They don’t really. Capacitors have an impedance. That changes with frequency. This is why different values pass different frequencies.

At the frequency at which the RC circuit is resonant, the cap’s impedance is a lot less than the pot value.  So the cap looks like a wire.

As you turn down the tone control pot from ten, the major effect is changing the resistive loading on the resonant circuit. This is because the impedance of the capacitor in the range of the resonance is a lot less than the pot value.

As the pot gets closer to zero, the capacitor becomes important, but the initial effect is just resistive loading.

So if you remove the cap you might hear a difference on 10, but you won’t hear a difference with different value caps.

In one of my basses I have a switch to chose between two different value caps or no cap.

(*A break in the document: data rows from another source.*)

Paper: PMC7616067
Source: Rummagene, which extracts columns of genes from supplementary tables. Genes are given as human symbols even where the study used another organism, and not in the table's order.

Column: EMS192721-supplement-Supplementary_Material.pdf-0-Unique
Genes (9): BAG6, ACKR2, GPANK1, MAB21L3, DIO2, MSH5, C6orf47, CLIC1, PRB3

Column: EMS192721-supplement-Supplementary_Material.pdf-1-D2
Genes (8): PRB3, MSH5, C6orf47, ACKR2, GPANK1, BAG6, MAB21L3, CLIC1
Genes (101): ABCB1, ABCF2, ADPRS, ADSS1, ALDH9A1, ALYREF, ATF3, ATP5MGL, BDKRB2, C1QA, CD151, CDKN1C, CELF4, CFAP69, CLDN4, CNN2, CPA1, CRACDL, CRYAB, CSK, CYBC1, DDX23, EPGN, FAM110A, FAM174C, FCN2, FKBP1A, GABRB2, GAL3ST4, GGH, GIPC2, HLA-B, HMGA1, HSPB1, IER3, IER5L, IFFO2, IFITM1, IL17D, INAFM1, INAFM2, KCNF1, KLC3, KLLN, KMO, LILRA2, LRPPRC, LRRC42, MAD1L1, MAP2K2, MARS1, MIIP, MTHFD1L, MYL9, NLRP14, NOX1, NT5DC2, PCBP1, PCP4, PHETA1, PHLDA2, PLEKHA5, PLEKHO2, PPT2, PRAME, RASGRP4, RBCK1, RETREG3, RNASET2, RNPS1, RTN1, S100A11, SBK2, SKIDA1, SLC35A2, SLC6A8, SMARCAL1, SORD, STX5, TAP2, TAPBP, TEKT5, TFEB, TGIF1, TMEM106A, TMEM121B, TNIP2, TOE1, TOMM34, TP53INP2, TRAPPC1, TTLL1, TXNL4B, UBE2F, UBE2M, UGT2B7, VASN, WDR45, XPO7, ZNF296, ZNF98
Column: CAM4-12-11960-s001.pdf-0-Kidney_Normal
Caption: genes for survival, as depicted in Figure S2, and they were listed in Table **S1**  Table S1:  Click here for additional data file

Genes (99): ABI1, ACVR2A, ALS2, ANAPC1, APLF, ATP10D, BST1, CAAP1, CARD8, CENPC, CIMAP3, CNOT8, CPED1, CREBRF, CTTNBP2NL, DCAF12, ECPAS, EDIL3, EMC9, EPC2, ETAA1, FAR1, FBXL13, FGF2, FNIP1, GABPA, GANC, HBP1, HNRNPA2B1, IFIT1, JMJD1C, KBTBD2, KLF3, KLHDC7B, KLRF1, L3MBTL3, LEMD3, LEPR, LGALS4, LIMD2, LRRC1, LRRC8D, LSM11, MAPK8, MBD5, MINDY2, MSR1, N4BP2L1, NAALAD2, NCK1, NUFIP2, PBRM1, PCDHB4, PGBD1, PHLDB2, PLD1, PNRC2, RABGAP1, RBM17, RBM41, RBM7, RCHY1, RCL1, RFXAP, RNF168, RPAP2, RSPH1, SCAF11, SCHIP1, SCML1, SECISBP2L, SF3A3, SLC1A3, SLC35D4, SLC40A1, STX12, TANK, TAS2R5, TFCP2, TMPRSS12, TTC14, TYRO3, UBQLN1, USP34, WIPI2, ZBED1, ZBTB34, ZDHHC12, ZFC3H1, ZFP90, ZNF154, ZNF214, ZNF248, ZNF260, ZNF316, ZNF549, ZNF621, ZNF711, ZNF776
Column: CAM4-12-11960-s001.pdf-0-Kidney_Tumor_1
Caption: genes for survival, as depicted in Figure S2, and they were listed in Table **S1**  Table S1:  Click here for additional data file

Genes (101): ABHD14A-ACY1, ABTB3, ALDOB, ALPL, ARL4C, ARMCX1, ASAP1, ATP6V1C1, ATP6V1G1, AZI2, BCO2, BDH2, BRAF, BTF3L4, CD80, CDC14B, CHAC2, CLDN5, CLNS1A, CLPTM1, COL27A1, CPD, CSNK1A1, CYP4F2, DCP2, DNAJC9, ESPN, ETNK2, FBXL7, FLOT1, FOXF1, FTCD, GPCPD1, GSTK1, HACE1, HACL1, HECTD1, HMGN5, HNRNPK, HNRNPR, HNRNPU, HSPA14, ID2, IFITM3, KCNJ2, KIAA0586, KNG1, LBP, LRIG3, MAOB, MCAM, MDFIC, MLYCD, MRPL17, NAP1L5, NCAM1, NDRG2, NME1-NME2, NR1I2, NUP107, NUP50, OGDHL, PCCB, PCDHA3, PCDHA7, PCDHGA3, PCP4L1, PDK1, PGM1, PHF8, PLAU, PRDX6, PRMT6, PRPF18, PUM2, RORC, RPIA, RPL34, RPSA, SAA4, SEC11A, SFXN5, SLC15A1, SLC1A1, SLC23A1, SLC39A5, SNX9, SOCS2, TIMM17B, TMOD3, TOX2, TSN, TTBK1, VMP1, VTN, VWA1, WHAMM, WNT11, YRDC, ZNF217, ZNF462
Column: CAM4-12-11960-s001.pdf-0-Liver_Normal_1
Caption: genes for survival, as depicted in Figure S2, and they were listed in Table **S1**  Table S1:  Click here for additional data file

Genes (101): ACVR1, ADCK2, ADM, ARF5, ATAD3A, ATP6V1E1, ATP6V1F, BAK1, BZW2, C12orf43, C1R, CDC123, CDT1, CENPM, CENPN, CHCHD1, CHCHD5, CRTAP, CTDNEP1, DSC2, DTD1, DTNBP1, FBP1, GPHRA, GSTM3, GTPBP8, HAS3, HNRNPM, HNRNPR, HPX, INTS15, ITPA, KRT10, MAP4, MED24, MIIP, MLX, MPG, MYBL2, NARF, NDUFS6, NR1H2, NR2C2AP, NT5C, NUCLEOLIN, NUDCD3, NXT1, PALMD, PATL1, PITRM1, POLR2J, POLR2L, PWP1, PYGB, QPCTL, RAB5B, REEP4, RNF11, RNF216, RPA3, RPF1, RPL13, RPL23, RPL23A, RPLP2, RPS11, RPS6, RPSA, RRP36, RRP8, SCAMP3, SLC10A3, SLC2A9, SMARCE1, SMOX, SMS, SPATS2, SSU72, STAM, STARD3, STC2, TIMM9, TIMMDC1, TMED1, TMEM14B, TRAIP, TRNAU1AP, TSLIG1, TSLIG3C, TSPO, TTC27, UBE2A, UBE2J2, UBE3C, UTP20, VAPA, VBP1, VPS25, WAC, YKT6, ZCRB1
Column: CAM4-12-11960-s001.pdf-0-Liver_Tumor_1
Caption: genes for survival, as depicted in Figure S2, and they were listed in Table **S1**  Table S1:  Click here for additional data file

Genes (101): A1CF, ABHD11, ACOT6, ACTR1A, ADAMTSL2, ADH6, ALDH3A1, ARF6, ARL8A, ASPHD1, ATOSB, BHMT2, BIK, C1QB, C1QC, CALR, CCDC137, CCN2, CDC25B, CDC42EP1, CEBPD, CLCF1, CLDN6, COL19A1, CTSD, CTSV, DCTN2, DOHH, DRC10, EEF1A2, EIF4A3, ELF3, ENG, ENPP3, EPHA2, FADS3, FLOT2, GATA6, GCH1, GGT5, GPHRA, GPX2, GSTP1, GTF2F1, GYPA, HPCA, HPD, HPGD, HSPB8, IGFLR1, IQGAP2, ITGB2, KATNAL2, KDELR1, KRTCAP2, LPCAT1, LRRC61, MAN1B1, MAP1LC3A, NUAK2, P2RY6, PCDH15, PDE10A, PDXP, PEDS1, PIGR, PILRA, PLEKHA8, PPFIA3, PSD2, RAB4B, REC8, RNASE1, RNF212B, RTTN, RUNDC3B, S100A1, SCN1B, SH2B2, SIAH2, SLC2A8, SLC44A4, SMCO4, SNAPC2, SPAG4, SPI1, SPON2, SPRYD3, STBD1, STRIT1, STX4, TAX1BP3, TRIM10, TTLL13, TTPA, TUBA1C, UBALD2, VAT1, VPS33A, VSIG10L, ZYX
Column: CAM4-12-11960-s001.pdf-1-Kideny_Normal
Caption: genes for survival, as depicted in Figure S2, and they were listed in Table **S1**  Table S1:  Click here for additional data file
Paper: PMC11726780
Gene lists read by software from the paper's tables and supplementary files (Rummagene). Names were converted to human gene symbols, whatever the organism studied; row order is not kept.

Column: main.nxml-Table_1-Antigen
Genes (5): CD14, CD19, CD34, IL7R, PTPRC

Column: main.nxml-Table_2-Antigen
Genes (7): CD14, CD19, KIT, KLRB1, NCAM1, PTGDR2, PTPRC

Column: main.nxml-Table_4-Antigen
Genes (6): CD14, CD19, KIT, NCAM1, PTGDR2, PTPRC

Column: main.nxml-Table_6-Antigen
Genes (5): CD14, CD19, KLRB1, NCAM1, PTPRC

When the tone control is on 10, switching the switch does nothing to the sound.  That’s with a 500k pot.

With 250k you might hear more resistance loading. If you want to remove the cap on 10, get a no load pot.

The function of the cap is to pass signal above its resonant frequency to ground. That’s your high frequency content. So your signal gets muffled. And all this talk about paper-in-oil sounding “better” than a film cap, or even ceramic is nonsense, since you never hear the signal passing through the cap.

All that matters is the value of the cap, and it shouldn’t be old and “leaky” or have a too high an ESR rating. That’s the resistance of the cap. But that’s usually pretty low. Ceramic caps have a lower ESR than film caps. But at the most it’s a couple of ohms.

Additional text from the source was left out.